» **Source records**
Organism: Alishewanella agri BL06. Proteins placed by automatic annotation (unreviewed entries).

Sub-pathway: 2-amino-4-hydroxy-6-hydroxymethyl-7,8-dihydropteridine diphosphate from 7,8-dihydroneopterin triphosphate
Step 3 of 4: dihydroneopterin aldolase (EC 4.1.2.25); 7,8-dihydroneopterin epimerase (EC 5.1.99.8). Genes: AGRI_13545 (I8U6A9)
  7,8-dihydroneopterin = 6-hydroxymethyl-7,8-dihydropterin + glycolaldehyde [RHEA:10540]
  7,8-dihydroneopterin = 7,8-dihydromonapterin [RHEA:45328]

Sub-pathway: 7,8-dihydrofolate from 2-amino-4-hydroxy-6-hydroxymethyl-7,8-dihydropteridine diphosphate and 4-aminobenzoate
Step 1 of 2: dihydropteroate synthase (EC 2.5.1.15). Genes: folP (AGRI_15180, I8U7A8)
  (7,8-dihydropterin-6-yl)methyl diphosphate + 4-aminobenzoate = 7,8-dihydropteroate + diphosphate [RHEA:19949]
Step 2 of 2: tetrahydrofolate synthase (EC 6.3.2.17); dihydrofolate synthase (EC 6.3.2.12). Genes: AGRI_06552 (I9P470)
  (6S)-5,6,7,8-tetrahydrofolyl-(gamma-L-Glu)(n) + L-glutamate + ATP = (6S)-5,6,7,8-tetrahydrofolyl-(gamma-L-Glu)(n+1) + ADP + phosphate + H(+) [RHEA:10580]
  7,8-dihydropteroate + L-glutamate + ATP = 7,8-dihydrofolate + ADP + phosphate + H(+) [RHEA:23584]
  (6R)-5,10-methylenetetrahydrofolyl-(gamma-L-Glu)(n) + L-glutamate + ATP = (6R)-5,10-methylenetetrahydrofolyl-(gamma-L-Glu)(n+1) + ADP + phosphate + H(+) [RHEA:51912]
  10-formyltetrahydrofolyl-(gamma-L-Glu)(n) + L-glutamate + ATP = 10-formyltetrahydrofolyl-(gamma-L-Glu)(n+1) + ADP + phosphate + H(+) [RHEA:51904]

Sub-pathway: 5,6,7,8-tetrahydrofolate from 7,8-dihydrofolate
Step 1 of 1: dihydrofolate reductase (EC 1.5.1.3). Genes: AGRI_13291 (I9DQA1)
  (6S)-5,6,7,8-tetrahydrofolate + NADP(+) = 7,8-dihydrofolate + NADPH + H(+) [RHEA:15009]

Not placed at a step:
Other members. Genes: AGRI_07795 (I8U6Z9), AGRI_13550 (I9NYN1)

Pathway: tetrahydrofolate biosynthesis (cofactor biosynthesis) in Alishewanella agri BL06.
Organism: Anaerotruncus colihominis. Proteins placed by automatic annotation (unreviewed entries).

Sub-pathway: 2-amino-4-hydroxy-6-hydroxymethyl-7,8-dihydropteridine diphosphate from 7,8-dihydroneopterin triphosphate
Step 4 of 4: 2-amino-4-hydroxy-6-hydroxymethyldihydropteridine diphosphokinase (EC 2.7.6.3); dihydroneopterin aldolase (EC 4.1.2.25). Genes: folK (D0435_09920, A0A845QPK7)
  6-hydroxymethyl-7,8-dihydropterin + ATP = (7,8-dihydropterin-6-yl)methyl diphosphate + AMP + H(+) [RHEA:11412]
  7,8-dihydroneopterin = 6-hydroxymethyl-7,8-dihydropterin + glycolaldehyde [RHEA:10540]

Sub-pathway: 7,8-dihydrofolate from 2-amino-4-hydroxy-6-hydroxymethyl-7,8-dihydropteridine diphosphate and 4-aminobenzoate
Step 1 of 2: dihydropteroate synthase (EC 2.5.1.15). Genes: folP (D0435_09925, A0A845QJA8)
  (7,8-dihydropterin-6-yl)methyl diphosphate + 4-aminobenzoate = 7,8-dihydropteroate + diphosphate [RHEA:19949]

Sub-pathway: 5,6,7,8-tetrahydrofolate from 7,8-dihydrofolate
Step 1 of 1: dihydrofolate reductase (EC 1.5.1.3). Genes: D0435_13650 (A0A845QNA3)
  (6S)-5,6,7,8-tetrahydrofolate + NADP(+) = 7,8-dihydrofolate + NADPH + H(+) [RHEA:15009]

Pathway: tetrahydrofolate biosynthesis (cofactor biosynthesis) in Anaerotruncus colihominis.
Organism: Paenibacillus oralis. Proteins placed by automatic annotation (unreviewed entries).

Sub-pathway: 2-amino-4-hydroxy-6-hydroxymethyl-7,8-dihydropteridine diphosphate from 7,8-dihydroneopterin triphosphate
Step 3 of 4: dihydroneopterin aldolase (EC 4.1.2.25). Genes: folB (EHV15_09220, A0A3P3TY98)
  7,8-dihydroneopterin = 6-hydroxymethyl-7,8-dihydropterin + glycolaldehyde [RHEA:10540]
Step 4 of 4: 2-amino-4-hydroxy-6-hydroxymethyldihydropteridine diphosphokinase (EC 2.7.6.3). Genes: folK (EHV15_09225, A0A3P3U0J7)
  6-hydroxymethyl-7,8-dihydropterin + ATP = (7,8-dihydropterin-6-yl)methyl diphosphate + AMP + H(+) [RHEA:11412]

Sub-pathway: 7,8-dihydrofolate from 2-amino-4-hydroxy-6-hydroxymethyl-7,8-dihydropteridine diphosphate and 4-aminobenzoate
Step 1 of 2: dihydropteroate synthase (EC 2.5.1.15). Genes: folP (EHV15_09215, A0A3P3TZG6)
  (7,8-dihydropterin-6-yl)methyl diphosphate + 4-aminobenzoate = 7,8-dihydropteroate + diphosphate [RHEA:19949]

Sub-pathway: 5,6,7,8-tetrahydrofolate from 7,8-dihydrofolate
Step 1 of 1: dihydrofolate reductase (EC 1.5.1.3). Genes: dfr_DGK (EHV15_33880, A0A3P3T9C0), EHV15_25490 (A0A3P3U8J8)
  (6S)-5,6,7,8-tetrahydrofolate + NADP(+) = 7,8-dihydrofolate + NADPH + H(+) [RHEA:15009]

Pathway: tetrahydrofolate biosynthesis (cofactor biosynthesis) in Paenibacillus oralis.
Tetrahydrofolate biosynthesis in Bombilactobacillus mellis

Class: Cofactor biosynthesis. Proteins placed by automatic annotation (unreviewed entries).

Sub-pathway: 5,6,7,8-tetrahydrofolate from 7,8-dihydrofolate
Step 1 of 1: dihydrofolate reductase (EC 1.5.1.3). Genes: dfrA (JG29_09500, A0A0F4KRD1)
  (6S)-5,6,7,8-tetrahydrofolate + NADP(+) = 7,8-dihydrofolate + NADPH + H(+) [RHEA:15009]
Tetrahydrofolate biosynthesis in Spiroplasma poulsonii

Class: Cofactor biosynthesis. Proteins placed by automatic annotation (unreviewed entries).

Sub-pathway: 5,6,7,8-tetrahydrofolate from 7,8-dihydrofolate
Step 1 of 1: dihydrofolate reductase (EC 1.5.1.3). Genes: dhfR (SMSRO_SF007350, A0A2P6FBX8)
  (6S)-5,6,7,8-tetrahydrofolate + NADP(+) = 7,8-dihydrofolate + NADPH + H(+) [RHEA:15009]
Organism: Pseudomonas alkylphenolica. Proteins placed by automatic annotation (unreviewed entries).

Sub-pathway: 2-amino-4-hydroxy-6-hydroxymethyl-7,8-dihydropteridine diphosphate from 7,8-dihydroneopterin triphosphate
Step 3 of 4: dihydroneopterin aldolase (EC 4.1.2.25); 7,8-dihydroneopterin epimerase (EC 5.1.99.8). Genes: folB (GPJ81_02850, A0A6I6GMS7)
  7,8-dihydroneopterin = 6-hydroxymethyl-7,8-dihydropterin + glycolaldehyde [RHEA:10540]
  7,8-dihydroneopterin = 7,8-dihydromonapterin [RHEA:45328]

Sub-pathway: 7,8-dihydrofolate from 2-amino-4-hydroxy-6-hydroxymethyl-7,8-dihydropteridine diphosphate and 4-aminobenzoate
Step 1 of 2: dihydropteroate synthase (EC 2.5.1.15). Genes: folP (GPJ81_04135, A0A6I6GNC6)
  (7,8-dihydropterin-6-yl)methyl diphosphate + 4-aminobenzoate = 7,8-dihydropteroate + diphosphate [RHEA:19949]
Step 2 of 2: tetrahydrofolate synthase (EC 6.3.2.17); dihydrofolate synthase (EC 6.3.2.12). Genes: folC (GPJ81_08235, A0A6I6GQI5)
  (6S)-5,6,7,8-tetrahydrofolyl-(gamma-L-Glu)(n) + L-glutamate + ATP = (6S)-5,6,7,8-tetrahydrofolyl-(gamma-L-Glu)(n+1) + ADP + phosphate + H(+) [RHEA:10580]
  7,8-dihydropteroate + L-glutamate + ATP = 7,8-dihydrofolate + ADP + phosphate + H(+) [RHEA:23584]
  10-formyltetrahydrofolyl-(gamma-L-Glu)(n) + L-glutamate + ATP = 10-formyltetrahydrofolyl-(gamma-L-Glu)(n+1) + ADP + phosphate + H(+) [RHEA:51904]
  (6R)-5,10-methylenetetrahydrofolyl-(gamma-L-Glu)(n) + L-glutamate + ATP = (6R)-5,10-methylenetetrahydrofolyl-(gamma-L-Glu)(n+1) + ADP + phosphate + H(+) [RHEA:51912]

Sub-pathway: 5,6,7,8-tetrahydrofolate from 7,8-dihydrofolate
Step 1 of 1: dihydrofolate reductase (EC 1.5.1.3). Genes: GPJ81_01865 (A0A6I6GM48)
  (6S)-5,6,7,8-tetrahydrofolate + NADP(+) = 7,8-dihydrofolate + NADPH + H(+) [RHEA:15009]

Not placed at a step:
Other members. Genes: folK (GPJ81_04245, A0A6I6H1G5), folK (GPJ81_02855, A0A6I6H367)

Pathway: tetrahydrofolate biosynthesis (cofactor biosynthesis) in Pseudomonas alkylphenolica.
Tetrahydrofolate biosynthesis in Parageobacillus thermantarcticus

Class: Cofactor biosynthesis. Proteins placed by automatic annotation (unreviewed entries).

Sub-pathway: 2-amino-4-hydroxy-6-hydroxymethyl-7,8-dihydropteridine diphosphate from 7,8-dihydroneopterin triphosphate
Step 3 of 4: dihydroneopterin aldolase (EC 4.1.2.25). Genes: SAMN05192569_10216 (A0A1I0TED8)
  7,8-dihydroneopterin = 6-hydroxymethyl-7,8-dihydropterin + glycolaldehyde [RHEA:10540]
Step 4 of 4: 2-amino-4-hydroxy-6-hydroxymethyldihydropteridine diphosphokinase (EC 2.7.6.3). Genes: SAMN05192569_10215 (A0A1I0TCQ5)
  6-hydroxymethyl-7,8-dihydropterin + ATP = (7,8-dihydropterin-6-yl)methyl diphosphate + AMP + H(+) [RHEA:11412]

Sub-pathway: 7,8-dihydrofolate from 2-amino-4-hydroxy-6-hydroxymethyl-7,8-dihydropteridine diphosphate and 4-aminobenzoate
Step 1 of 2: dihydropteroate synthase (EC 2.5.1.15). Genes: SAMN05192569_10217 (A0A1I0TC91)
  (7,8-dihydropterin-6-yl)methyl diphosphate + 4-aminobenzoate = 7,8-dihydropteroate + diphosphate [RHEA:19949]

Sub-pathway: 5,6,7,8-tetrahydrofolate from 7,8-dihydrofolate
Step 1 of 1: dihydrofolate reductase (EC 1.5.1.3). Genes: SAMN05192569_100234 (A0A1I0SLB3)
  (6S)-5,6,7,8-tetrahydrofolate + NADP(+) = 7,8-dihydrofolate + NADPH + H(+) [RHEA:15009]
Organism: Corynebacterium pseudogenitalium ATCC 33035. Proteins placed by automatic annotation (unreviewed entries).

Sub-pathway: 2-amino-4-hydroxy-6-hydroxymethyl-7,8-dihydropteridine diphosphate from 7,8-dihydroneopterin triphosphate
Step 3 of 4: dihydroneopterin aldolase (EC 4.1.2.25); 7,8-dihydroneopterin oxygenase (EC 1.13.11.81). Genes: folB (HMPREF0305_10913, E2S311)
  7,8-dihydroneopterin = 6-hydroxymethyl-7,8-dihydropterin + glycolaldehyde [RHEA:10540]
  7,8-dihydroneopterin + O2 = 7,8-dihydroxanthopterin + glycolaldehyde + formate + H(+) [RHEA:45332]
Step 4 of 4: 2-amino-4-hydroxy-6-hydroxymethyldihydropteridine diphosphokinase (EC 2.7.6.3). Genes: folK (HMPREF0305_10914, E2S312)
  6-hydroxymethyl-7,8-dihydropterin + ATP = (7,8-dihydropterin-6-yl)methyl diphosphate + AMP + H(+) [RHEA:11412]

Sub-pathway: 7,8-dihydrofolate from 2-amino-4-hydroxy-6-hydroxymethyl-7,8-dihydropteridine diphosphate and 4-aminobenzoate
Step 1 of 2: dihydropteroate synthase (EC 2.5.1.15). Genes: folP (HMPREF0305_10912, E2S310)
  (7,8-dihydropterin-6-yl)methyl diphosphate + 4-aminobenzoate = 7,8-dihydropteroate + diphosphate [RHEA:19949]

Not placed at a step:
Other members. Genes: folP (HMPREF0305_11462, E2S4L0), folA (HMPREF0305_11663, E2S561)

Pathway: tetrahydrofolate biosynthesis (cofactor biosynthesis) in Corynebacterium pseudogenitalium ATCC 33035.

» **DESCRIPTION OF THE TASK**
Check each line above for "unreviewed" and state how many match, answering with only the number.

» **OUTPUT FOR THIS EXERCISE**
8